Stadium in Christchurch, New Zealand

United Sports Centre, is a multi-purpose stadium in the suburb of Russley in Christchurch, New Zealand. It is used for football matches and is the home stadium of Southern League and National League side Christchurch United and OFC Professional League side South Island United.

==History==
In 2014, Christchurch-based Russian businessman Slava Meyn announced that he wanted to build a new football centre in Christchurch worth around $NZ8 million.
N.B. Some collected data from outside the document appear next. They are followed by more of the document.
AGORA2 Staphylococcus saprophyticus subsp saprophyticus KACC 16562: Phenylpropanoid biosynthesis
Organism: Staphylococcus saprophyticus subsp saprophyticus KACC 16562
4 reactions and 2 genes.

reaction | equation | compartment | EC | gene rule | PMID
Coniferyl aldehyde:NADP oxidoreductase | Coniferaldehyde + H2O + NADP+ <-> Ferulate + 2 H+ + NADPH | cytosol | - | WP_002483071.1 or SSME_RS05960 | -
Coniferyl aldehyde:NAD oxidoreductase | Coniferaldehyde + H2O + NAD+ <-> Ferulate + 2 H+ + NADH | cytosol | - | WP_002483071.1 or SSME_RS05960 | -
sinapoyl aldehyde:NADP oxidoreductase | H2O + NADP+ + Sinapaldehyde <-> 2 H+ + NADPH + Sinapate | cytosol | - | WP_002483071.1 or SSME_RS05960 | -
sinapoyl aldehyde:NAD oxidoreductase | H2O + NAD+ + Sinapaldehyde <-> 2 H+ + NADH + Sinapate | cytosol | - | WP_002483071.1 or SSME_RS05960 | -

Genes: WP_002483071.1, SSME_RS05960
A KEGG organism pathway
Organism: Latilactobacillus sakei subsp. sakei (Prokaryotes > Bacteria > Bacilli > Latilactobacillus)

## Reactions
* L-Asparagine => L-Aspartate. L-Asparagine + H2O <=> L-Aspartate + Ammonia (R00485, EC 3.5.1.1). Catalysed by L-asparaginase: asnA1 (LCA_0347).
* Glycine <=> L-Serine. 5,10-Methylenetetrahydrofolate + Glycine + H2O <=> Tetrahydrofolate + L-Serine (R00945, EC 2.1.2.1). Catalysed by glycine hydroxymethyltransferase: glyA (LCA_1134).

The pathway described above: Cyanoamino acid metabolism - Latilactobacillus sakei subsp. sakei
KEGG pathway lsa00460
Class: Metabolism > Metabolism of other amino acids
# Protein biosynthesis > ribosome biogenesis > small ribosomal subunit (SSU) > SSU processome > pre-40S ribosomal subunit nuclear assembly > UtpA module > assembly factor (SWA1)

Organism: Digitaria exilis
Source: MapMan bin assignment (PLAZA 5.0)

Genes assigned to this bin (2):
- Dexi2A01G0007720
- Dexi2B01G0007030

Identifier: 17.1.3.2.1.2.3
Parent terms: is a Protein biosynthesis > ribosome biogenesis > small ribosomal subunit (SSU) > SSU processome > pre-40S ribosomal subunit nuclear assembly > UtpA module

Meyn bought 8 ha of land facing Yaldhurst Road in December 2012. He purchased a further 12 ha in May 2013. Between 2012 and 2013 he spent $3.5 million for the 20 hectares of land on Yaldhurst Road.

After gaining resource consent in late 2014, on 11 June 2015, Christchurch Football Centre was opened by the then Prime Minister of New Zealand John Key, as the new home of Christchurch United.

Meyn plans to develop the 20-hectare site in Yaldhurst Road further, with a $40 million sports and education centre.